The defensive plan: stay central, stay connected

The defending side's job is to keep the king and knight close together and avoid drifting toward a corner, where the pair becomes far easier to trap and fork. Centralizing moves like Kd2 and knight hops such as Nd5 in this position typify the calm, patient defense that holds — there's no need for anything fancy, just avoiding forced sequences that separate king from knight.

Where the defender can lose

This draw isn't automatic — if the knight gets stranded on the rim of the board ("a knight on the rim is dim") or separated from its king, the rook can often win it outright, which then converts to an easy rook-vs-king win. The single biggest defensive rule is: never let the knight get more than a move or two away from its own king.

Frequently asked questions

Is rook vs knight always a draw?

With no pawns and careful defense, yes. The knight and king simply need to stay coordinated and central; a rook alone can't force a win against that setup.

How does the knight side hold the draw?

By keeping the king and knight close together at all times and avoiding the edge of the board, where the knight has fewer safe squares and becomes easy to trap or fork.
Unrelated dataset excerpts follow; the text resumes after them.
Path2Models BMID000000142351: Phenylalanine, tyrosine and tryptophan biosynthesis
Organism: Chlamydia psittaci 02DC15
9 reactions and 6 genes.
The model assigns no subsystems; reactions are grouped by the KEGG pathway of their KEGG reaction. Arrows are two-way because the pipeline did not curate directions.

1. Phosphoenolpyruvate:D-erythrose-4-phosphate C-(1-carboxyvinyl)transferase (phosphate hydrolysing, 2-carboxy-2-oxoethyl-forming) (MNXR1486_i), EC 2.5.1.54, 4.1.2.15
   H2O + D-erythrose 4-phosphate(2-) + phosphoenolpyruvate <-> 7-phospho-2-dehydro-3-deoxy-D-arabino-heptonate + phosphate  (intracellular)
   Genes: CPS0B_0288

2. 2-Dehydro-3-deoxy-D-arabino-heptonate 7-phosphate phosphate-lyase (cyclyzing) (MNXR1594_i), EC 4.2.3.4, 4.6.1.3
   (-)-3-dehydroquinate + phosphate <-> 7-phospho-2-dehydro-3-deoxy-D-arabino-heptonate  (intracellular)
   Genes: CPS0B_0778

3. 5-O-(1-Carboxyvinyl)-3-phosphoshikimate phosphate-lyase (chorismate-forming) (MNXR1160_i), EC 4.2.3.5
   chorismate(2-) + phosphate <-> 5-O-(1-carboxylatovinyl)-3-phosphonatoshikimate  (intracellular)
   Genes: CPS0B_0777

4. Phosphoenolpyruvate:3-phosphoshikimate 5-O-(1-carboxyvinyl)-transferase (MNXR4464_i), EC 2.5.1.19
   3-phosphoshikimate + phosphoenolpyruvate <-> 5-O-(1-carboxylatovinyl)-3-phosphonatoshikimate + phosphate  (intracellular)
   Genes: CPS0B_0775

5. ATP:shikimate 3-phosphotransferase (MNXR4842_i), EC 2.7.1.71
   H(+) + 3-phosphoshikimate + ADP <-> ATP + shikimate  (intracellular)
   Genes: CPS0B_0776

6. Shikimate:NADP+ 3-oxidoreductase (MNXR55917_i), EC 1.1.1.25, 1.1.1.282
   H(+) + NADPH + 3-Dehydroshikimate <-> NADP(+) + shikimate  (intracellular)
   Genes: CPS0B_0779

7. Shikimate:pyrroloquinoline-quinone 3-oxidoreductase (MNXR59365_i), EC 1.1.5.8, 1.1.99.25
   3-Dehydroshikimate + pyrroloquinoline quinol(3-) <-> pyrroloquinoline quinone + shikimate  (intracellular)
   Genes: CPS0B_0779

8. shikimate:NAD+ 3-oxidoreductase (MNXR56274_i), EC 1.1.1.-, 1.1.1.25, 1.1.1.282
   H(+) + NADH(2-) + 3-Dehydroshikimate <-> shikimate + NAD(+)  (intracellular)
   Genes: CPS0B_0779

9. 3-Dehydroquinate hydro-lyase (MNXR55233_i), EC 4.2.1.10
   H2O + 3-Dehydroshikimate <-> (-)-3-dehydroquinate  (intracellular)
   Genes: CPS0B_0779

Genes: CPS0B_0288, CPS0B_0777, CPS0B_0775, CPS0B_0776, CPS0B_0779, CPS0B_0778
Glycine, serine and threonine metabolism - Burkholderia mallei 23344
KEGG pathway bmal00260
Organism: Burkholderia mallei 23344 (Prokaryotes > Bacteria > Betaproteobacteria > Burkholderia)
Class: Metabolism > Amino acid metabolism

[Betaine degradation, bacteria, betaine => pyruvate (module M00975, complete in this genome)]
1) Betaine => N,N-Dimethylglycine. Betaine + NADH + H+ + Oxygen <=> N,N-Dimethylglycine + NAD+ + Formaldehyde + H2O (R13016, EC 1.14.13.251). Catalysed by glycine betaine monooxygenase A: DM55_4061; glycine betaine monooxygenase B: DM55_4062.
2) N,N-Dimethylglycine => Sarcosine. N,N-Dimethylglycine + 2 Oxidized ferredoxin + H2O <=> Sarcosine + Formaldehyde + 2 Reduced ferredoxin + 2 H+ (R13028, EC 1.5.7.3). Catalysed by N,N-dimethylglycine/sarcosine dehydrogenase: DM55_4057; N,N-dimethylglycine/sarcosine dehydrogenase ferredoxin subunit: DM55_4058; N,N-dimethylglycine/sarcosine catabolism electron transfer flavoprotein subunit alpha: DM55_4059; N,N-dimethylglycine/sarcosine catabolism electron transfer flavoprotein subunit beta: DM55_4060.
3) Sarcosine => Glycine. Sarcosine + H2O + Oxygen <=> Glycine + Formaldehyde + Hydrogen peroxide (R00610, EC 1.5.3.1). Catalysed by sarcosine oxidase, subunit alpha: DM55_4454; sarcosine oxidase, subunit gamma: DM55_4455. Alternatively: Sarcosine + Tetrahydrofolate + Oxygen <=> Glycine + 5,10-Methylenetetrahydrofolate + Hydrogen peroxide (R12967, EC 1.5.3.24). Catalysed by sarcosine oxidase, subunit alpha: DM55_4454; sarcosine oxidase, subunit gamma: DM55_4455. Alternatively: Sarcosine + 2 Oxidized ferredoxin + H2O <=> Glycine + Formaldehyde + 2 Reduced ferredoxin + 2 H+ (R13029, EC 1.5.7.3). Catalysed by N,N-dimethylglycine/sarcosine dehydrogenase: DM55_4057; N,N-dimethylglycine/sarcosine dehydrogenase ferredoxin subunit: DM55_4058; N,N-dimethylglycine/sarcosine catabolism electron transfer flavoprotein subunit alpha: DM55_4059; N,N-dimethylglycine/sarcosine catabolism electron transfer flavoprotein subunit beta: DM55_4060.
4) Glycine <=> L-Serine. 5,10-Methylenetetrahydrofolate + Glycine + H2O <=> Tetrahydrofolate + L-Serine (R00945, EC 2.1.2.1). Catalysed by glycine hydroxymethyltransferase: DM55_2380, glyA2 (DM55_4054).
5) L-Serine => Pyruvate. L-Serine <=> Pyruvate + Ammonia (R00220, EC 4.3.1.17, 4.3.1.19). Catalysed by L-serine dehydratase: DM55_1122; threonine dehydratase: psdht (DM55_147), ilvA (DM55_1585).

[Threonine biosynthesis, aspartate => homoserine => threonine (module M00018, complete in this genome)]
1) L-Aspartate => 4-Phospho-L-aspartate. ATP + L-Aspartate <=> ADP + 4-Phospho-L-aspartate (R00480, EC 2.7.2.4). Catalysed by aspartate kinase: DM55_295.
2) 4-Phospho-L-aspartate => L-Aspartate 4-semialdehyde. L-Aspartate 4-semialdehyde + Orthophosphate + NADP+ <=> 4-Phospho-L-aspartate + NADPH + H+ (R02291, EC 1.2.1.11). Catalysed by aspartate-semialdehyde dehydrogenase: asd (DM55_3302).
3) L-Aspartate 4-semialdehyde <=> L-Homoserine. L-Homoserine + NAD+ <=> L-Aspartate 4-semialdehyde + NADH + H+ (R01773, EC 1.1.1.3). Catalysed by homoserine dehydrogenase: DM55_23. Alternatively: L-Homoserine + NADP+ <=> L-Aspartate 4-semialdehyde + NADPH + H+ (R01775, EC 1.1.1.3). Catalysed by homoserine dehydrogenase: DM55_23.
4) L-Homoserine => O-Phospho-L-homoserine. ATP + L-Homoserine <=> ADP + O-Phospho-L-homoserine (R01771, EC 2.7.1.39). Catalysed by homoserine kinase type II: thrB (DM55_3427).
5) O-Phospho-L-homoserine => L-Threonine. O-Phospho-L-homoserine + H2O <=> L-Threonine + Orthophosphate (R01466, EC 4.2.3.1). Catalysed by threonine synthase: thrC (DM55_22).

[Serine biosynthesis, glycerate-3P => serine (module M00020, complete in this genome)]
1) 3-Phospho-D-glycerate <=> 3-Phosphonooxypyruvate. 3-Phospho-D-glycerate + NAD+ <=> 3-Phosphonooxypyruvate + NADH + H+ (R01513, EC 1.1.1.95). Catalysed by D-3-phosphoglycerate dehydrogenase / 2-oxoglutarate reductase: DM55_1540.
2) 3-Phosphonooxypyruvate <=> O-Phospho-L-serine. O-Phospho-L-serine + 2-Oxoglutarate <=> 3-Phosphonooxypyruvate + L-Glutamate (R04173, EC 2.6.1.52). Catalysed by phosphoserine aminotransferase: serC (DM55_1828), serC (DM55_270).
3) O-Phospho-L-serine => L-Serine. O-Phospho-L-serine + H2O <=> L-Serine + Orthophosphate (R00582, EC 3.1.3.3). Catalysed by phosphoserine phosphatase: serB (DM55_3161).

[Betaine biosynthesis, choline => betaine (module M00555, complete in this genome)]
1) Choline => Betaine aldehyde. Choline + Acceptor <=> Betaine aldehyde + Reduced acceptor (R01025, EC 1.1.99.1). Catalysed by choline dehydrogenase: betA (DM55_4469).
2) Betaine aldehyde => Betaine. Betaine aldehyde + NAD+ + H2O <=> Betaine + NADH + 2 H+ (R02565, EC 1.2.1.8). Catalysed by betaine-aldehyde dehydrogenase: betB (DM55_4470). Alternatively: Betaine aldehyde + NADP+ + H2O <=> Betaine + NADPH + 2 H+ (R02566, EC 1.2.1.8). Catalysed by betaine-aldehyde dehydrogenase: betB.

[Glycine cleavage system (module M00621, complete in this genome)]
1) Glycine + Lipoylprotein <=> [Protein]-S8-aminomethyldihydrolipoyllysine + CO2 (R03425, EC 1.4.4.2). Catalysed by glycine cleavage system P protein (glycine dehydrogenase): gcvP (DM55_1124).
2) [Protein]-S8-aminomethyldihydrolipoyllysine + Tetrahydrofolate <=> Dihydrolipoylprotein + 5,10-Methylenetetrahydrofolate + Ammonia (R04125, EC 2.1.2.10). Catalysed by glycine cleavage system T protein (aminomethyltransferase): gcvT (DM55_1126).
3) Dihydrolipoylprotein => Lipoylprotein. Dihydrolipoylprotein + NAD+ <=> Lipoylprotein + NADH + H+ (R03815, EC 1.8.1.4). Catalysed by dihydrolipoyl dehydrogenase: lpdA (DM55_2235), lpdA (DM55_3094), lpdA (DM55_3789).
4) From the substrate of step 2: Glycine + Tetrahydrofolate => Ammonia + 5,10-Methylenetetrahydrofolate. Glycine + Tetrahydrofolate + NAD+ <=> 5,10-Methylenetetrahydrofolate + Ammonia + CO2 + NADH + H+ (R01221, EC 1.4.1.27). Catalysed by glycine cleavage system P protein (glycine dehydrogenase): gcvP; dihydrolipoyl dehydrogenase: lpdA; glycine cleavage system T protein (aminomethyltransferase): gcvT; glycine cleavage system H protein: gcvH (DM55_1125).

[Further reactions]
* L-Aspartate 4-semialdehyde => L-2,4-Diaminobutanoate. L-Glutamate + L-Aspartate 4-semialdehyde <=> 2-Oxoglutarate + L-2,4-Diaminobutanoate (R06977, EC 2.6.1.76). Catalysed by diaminobutyrate-2-oxoglutarate transaminase: DM55_1047, DM55_3229.
* L-Threonine <=> Glycine. L-Threonine <=> Glycine + Acetaldehyde (R00751, EC 4.1.2.48). Catalysed by threonine aldolase: ltaE (DM55_3949).
* Glycine <=> L-2-Amino-3-oxobutanoic acid. Acetyl-CoA + Glycine <=> CoA + L-2-Amino-3-oxobutanoic acid (R00371, EC 2.3.1.29). Catalysed by glycine C-acetyltransferase: kbl (DM55_3694).
* Glycine <=> L-Allothreonine. L-Allothreonine <=> Glycine + Acetaldehyde (R06171, EC 4.1.2.48). Catalysed by threonine aldolase: ltaE.
* L-Allothreonine => L-2-Amino-3-oxobutanoic acid. L-Allothreonine + NADP+ <=> L-2-Amino-3-oxobutanoic acid + NADPH + H+ (R10851, EC 1.1.1.381). Catalysed by 3-hydroxy acid dehydrogenase / malonic semialdehyde reductase: ydfG (DM55_2379).
* L-Threonine => 2-Oxobutanoate. L-Threonine <=> 2-Oxobutanoate + Ammonia (R00996, EC 4.3.1.19). Catalysed by threonine dehydratase: psdht, ilvA.
* L-Threonine => L-2-Amino-3-oxobutanoic acid. L-Threonine + NAD+ <=> L-2-Amino-3-oxobutanoic acid + NADH + H+ (R01465, EC 1.1.1.103). Catalysed by threonine 3-dehydrogenase: tdh (DM55_3693).
* D-Serine <=> Pyruvate. D-Serine <=> Pyruvate + Ammonia (R00221, EC 4.3.1.18). Catalysed by D-serine dehydratase: DM55_3361, DM55_3362.
* L-Serine => Phosphatidylserine. CDP-diacylglycerol + L-Serine <=> CMP + Phosphatidylserine (R01800, EC 2.7.8.8). Catalysed by CDP-diacylglycerol---serine O-phosphatidyltransferase: pssA (DM55_2593).
* L-Serine => L-Tryptophan. L-Serine + Indoleglycerol phosphate <=> L-Tryptophan + D-Glyceraldehyde 3-phosphate + H2O (R02722, EC 4.2.1.20). Catalysed by tryptophan synthase alpha chain: trpA (DM55_3296); tryptophan synthase beta chain: trpB (DM55_3298).
* D-Glycerate <=> Hydroxypyruvate. D-Glycerate + NAD+ <=> Hydroxypyruvate + NADH + H+ (R01388, EC 1.1.1.81). Catalysed by glyoxylate/hydroxypyruvate/2-ketogluconate reductase: DM55_1901.
* D-Glycerate <=> Hydroxypyruvate. D-Glycerate + NADP+ <=> Hydroxypyruvate + NADPH + H+ (R01392, EC 1.1.1.79, 1.1.1.81). Catalysed by glyoxylate/hydroxypyruvate/2-ketogluconate reductase: DM55_1901.
* D-Glycerate => 2-Phospho-D-glycerate. D-Glycerate + ATP <=> 2-Phospho-D-glycerate + ADP (R08572, EC 2.7.1.165). Catalysed by glycerate 2-kinase: DM55_100.
* 2-Phospho-D-glycerate <=> 3-Phospho-D-glycerate (R01518, EC 5.4.2.11). Catalysed by 2,3-bisphosphoglycerate-dependent phosphoglycerate mutase: gpmA (DM55_823); 2,3-bisphosphoglycerate-dependent phosphoglycerate mutase: DM55_1434.

[Modules complete in this genome]
* Serine biosynthesis, glycerate-3P => serine (M00020)
* Threonine biosynthesis, aspartate => homoserine => threonine (M00018)
* Betaine biosynthesis, choline => betaine (M00555)
* Glycine cleavage system (M00621)
* Betaine degradation, bacteria, betaine => pyruvate (M00975)
- 2-Oxo-5-methylthiopentanoic acid <=> Homomethionine. 2-Oxo-5-methylthiopentanoic acid + L-Amino acid <=> Homomethionine + 2-Oxo acid (R08622, EC 2.6.1.-). Catalysed by branched-chain amino acid aminotransferase: ilvE.
- 2-Phospho-D-glycerate <=> Phosphoenolpyruvate. 2-Phospho-D-glycerate <=> Phosphoenolpyruvate + H2O (R00658, EC 4.2.1.11). Catalysed by enolase 1/2/3: eno (V1497_16220).
- 2-Phospho-D-glycerate <=> 3-Phospho-D-glycerate (R01518, EC 5.4.2.12). Catalysed by 2,3-bisphosphoglycerate-independent phosphoglycerate mutase: gpmI (V1497_16225).
- Ammonia <=> L-Glutamine. L-Glutamine + H2O <=> L-Glutamate + Ammonia (R00256, EC 3.5.1.2, 6.3.5.5). Catalysed by glutaminase: glsA (V1497_05840), glsA (V1497_07550); carbamoyl-phosphate synthase large subunit: carB; phosphoribosylformylglycinamidine synthase subunit PurQ / glutaminase: purQ (V1497_01855).
- L-Proline <=> (S)-1-Pyrroline-5-carboxylate. L-Proline + NAD+ <=> (S)-1-Pyrroline-5-carboxylate + NADH + H+ (R01248, EC 1.5.1.2). Catalysed by pyrroline-5-carboxylate reductase: proC (V1497_03305), proC (V1497_09870), proC (V1497_11485).
- L-Proline <=> (S)-1-Pyrroline-5-carboxylate. L-Proline + NADP+ <=> (S)-1-Pyrroline-5-carboxylate + NADPH + H+ (R01251, EC 1.5.1.2). Catalysed by pyrroline-5-carboxylate reductase: proC.
- ATP + Glycerol <=> ADP + sn-Glycerol 3-phosphate (R00847, EC 2.7.1.30). Catalysed by glycerol kinase: glpK (V1497_04810).
- Links D-Glyceraldehyde and D-Glycerate. D-Glyceraldehyde + NAD+ + H2O <=> D-Glycerate + NADH + H+ (R01752, EC 1.2.1.3). Catalysed by aldehyde dehydrogenase (NAD+): V1497_15625.
- Phosphatidylserine <=> Phosphatidylethanolamine. Phosphatidylserine <=> Phosphatidylethanolamine + CO2 (R02055, EC 4.1.1.65). Catalysed by phosphatidylserine decarboxylase: asd (V1497_03345).
- ADP <=> ATP. ATP + NDP <=> ADP + Nucleoside triphosphate (R00331, EC 2.7.4.6). Catalysed by nucleoside-diphosphate kinase: ndk (V1497_10830).
- S-Adenosylmethioninamine + Putrescine <=> Spermidine. S-Adenosylmethioninamine + Putrescine <=> 5'-Methylthioadenosine + Spermidine (R01920, EC 2.5.1.16). Catalysed by spermidine synthase: speE (V1497_17920).
- D-Ribulose 5-phosphate <=> D-Xylulose 5-phosphate (R01529, EC 5.1.3.1). Catalysed by ribulose-phosphate 3-epimerase: rpe (V1497_08045).
- D-Fructose 6-phosphate <=> D-Fructose 1,6-bisphosphate. ATP + D-Fructose 6-phosphate <=> ADP + D-Fructose 1,6-bisphosphate (R00756, EC 2.7.1.11). Catalysed by 6-phosphofructokinase 1: pfkA (V1497_13895).
- D-Fructose 1,6-bisphosphate <=> Glycerone phosphate + D-Glyceraldehyde 3-phosphate (R01068, EC 4.1.2.13). Catalysed by fructose-bisphosphate aldolase, class II: fba (V1497_17810).
- D-Glyceraldehyde 3-phosphate <=> Glycerone phosphate (R01015, EC 5.3.1.1). Catalysed by triosephosphate isomerase (TIM): tpiA (V1497_16230).
- D-Glyceraldehyde 3-phosphate <=> 3-Phospho-D-glyceroyl phosphate. D-Glyceraldehyde 3-phosphate + Orthophosphate + NAD+ <=> 3-Phospho-D-glyceroyl phosphate + NADH + H+ (R01061, EC 1.2.1.12). Catalysed by glyceraldehyde 3-phosphate dehydrogenase (phosphorylating): gap (V1497_16240).
- D-Glyceraldehyde 3-phosphate + D-Fructose 6-phosphate <=> D-Erythrose 4-phosphate + D-Xylulose 5-phosphate. D-Fructose 6-phosphate + D-Glyceraldehyde 3-phosphate <=> D-Erythrose 4-phosphate + D-Xylulose 5-phosphate (R01067, EC 2.2.1.1). Catalysed by transketolase: tkt (V1497_08875).
- D-Glyceraldehyde 3-phosphate + Sedoheptulose 7-phosphate <=> D-Xylulose 5-phosphate + D-Ribose 5-phosphate. Sedoheptulose 7-phosphate + D-Glyceraldehyde 3-phosphate <=> D-Ribose 5-phosphate + D-Xylulose 5-phosphate (R01641, EC 2.2.1.1). Catalysed by transketolase: tkt.
- D-Ribose 5-phosphate <=> D-Ribulose 5-phosphate (R01056, EC 5.3.1.6). Catalysed by ribose 5-phosphate isomerase B: rpiB (V1497_17720).
- D-Glyceraldehyde 3-phosphate + Sedoheptulose 7-phosphate <=> D-Erythrose 4-phosphate + D-Fructose 6-phosphate. Sedoheptulose 7-phosphate + D-Glyceraldehyde 3-phosphate <=> D-Erythrose 4-phosphate + D-Fructose 6-phosphate (R08575, EC 2.2.1.2). Catalysed by transaldolase: fsa (V1497_17805).
- D-Fructose 6-phosphate <=> D-Fructose 1,6-bisphosphate. D-Fructose 1,6-bisphosphate + H2O <=> D-Fructose 6-phosphate + Orthophosphate (R00762, EC 3.1.3.11). Catalysed by fructose-1,6-bisphosphatase II: glpX (V1497_15305), glpX (V1497_17795).
- 2-Oxoadipate <=> Glutaryl-CoA. 2-Oxoadipate + CoA + NAD+ <=> Glutaryl-CoA + CO2 + NADH + H+ (R01933, EC 1.2.1.-). Catalysed by dihydrolipoyl dehydrogenase: lpdA; 2-oxoglutarate dehydrogenase E2 component (dihydrolipoamide succinyltransferase): odhB.
- Indole <=> L-Tryptophan. L-Serine + Indole <=> L-Tryptophan + H2O (R00674, EC 4.2.1.20). Catalysed by tryptophan synthase alpha chain: trpA; tryptophan synthase beta chain: trpB.
- S-Adenosyl-L-methionine <=> S-Adenosylmethioninamine. S-Adenosyl-L-methionine + H+ <=> S-Adenosylmethioninamine + CO2 (R00178, EC 4.1.1.50). Catalysed by S-adenosylmethionine decarboxylase: speD (V1497_13815).
- 2,3,4,5-Tetrahydrodipicolinate <=> N-Acetyl-L-2-amino-6-oxopimelate. 2,3,4,5-Tetrahydrodipicolinate + Acetyl-CoA + H2O <=> N-Acetyl-L-2-amino-6-oxopimelate + CoA (R04364, EC 2.3.1.89). Catalysed by tetrahydrodipicolinate N-acetyltransferase: dapD (V1497_07305).
- L-Arginine <=> Urea + L-Ornithine. L-Arginine + H2O <=> L-Ornithine + Urea (R00551, EC 3.5.3.1). Catalysed by arginase: rocF (V1497_01040).
- Agmatine <=> Putrescine. Agmatine + H2O <=> Putrescine + Urea (R01157, EC 3.5.3.11). Catalysed by agmatinase: speB (V1497_17915).
- Isocitrate <=> Oxalosuccinate. Isocitrate + NADP+ <=> Oxalosuccinate + NADPH + H+ (R01899, EC 1.1.1.42). Catalysed by isocitrate dehydrogenase: icd (V1497_13865).
Vitamins and Cofactor Biosynthesis in an organism or community that the file does not name
Subsystem of bg11-EX_photon_e478.046-control_2h_30Context_Model (extrevaro/e-merlin), a genome-scale metabolic model of an organism or community that the file does not name. It holds 4 reactions and 2 genes.
The model file names no subsystems; reactions are grouped by the subsystem or pathway that their identifiers have in BiGG, VMH, KEGG or MetaCyc.

1. Cob(II)yrinic acid a,c-diamide reductase (CYRDAR)
   NADH + 2 Cob(II)yrinate a,c diamide -> H+ + NAD+ + 2 Cob(I)yrinate a,c diamide  (cytosol)

2. Adenosylcobinamide-phosphate synthase (ADCPS1), EC 6.3.1.10
   ATP C10H12N5O13P3 + Adenosyl-cobyric acid + 1-Aminopropan-2-ol -> ADP C10H12N5O10P2 + H+ + Phosphate + Adenosyl cobinamide  (cytosol)
   Genes: SGL_RS12265

3. Adenosylcobinamide-phosphate synthase (ADCPS2), EC 6.3.1.10
   ATP C10H12N5O13P3 + Adenosyl-cobyric acid + D-1-Aminopropan-2-ol O-phosphate -> ADP C10H12N5O10P2 + H+ + Adenosyl cobinamide phosphate + Phosphate  (cytosol)
   Genes: SGL_RS12265

4. Phosphopantothenate-cysteine ligase (PPNCL), EC 6.3.2.5
   CTP C9H12N3O14P3 + L-Cysteine + D-4'-Phosphopantothenate -> H+ + Phosphate + CDP C9H12N3O11P2 + N-((R)-4-Phosphopantothenoyl)-L-cysteine  (cytosol)
   Genes: SGL_RS08945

Can the rook ever win this endgame?

Yes, if the defending side lets the knight drift to the rim of the board or get separated from its king — in that case the rook can often win the knight and the resulting king-vs-king ending is trivial.

Why is a knight harder to trap near the center?

A centralized knight has more squares to jump to, making it much harder for a lone rook to corner without support from its own king.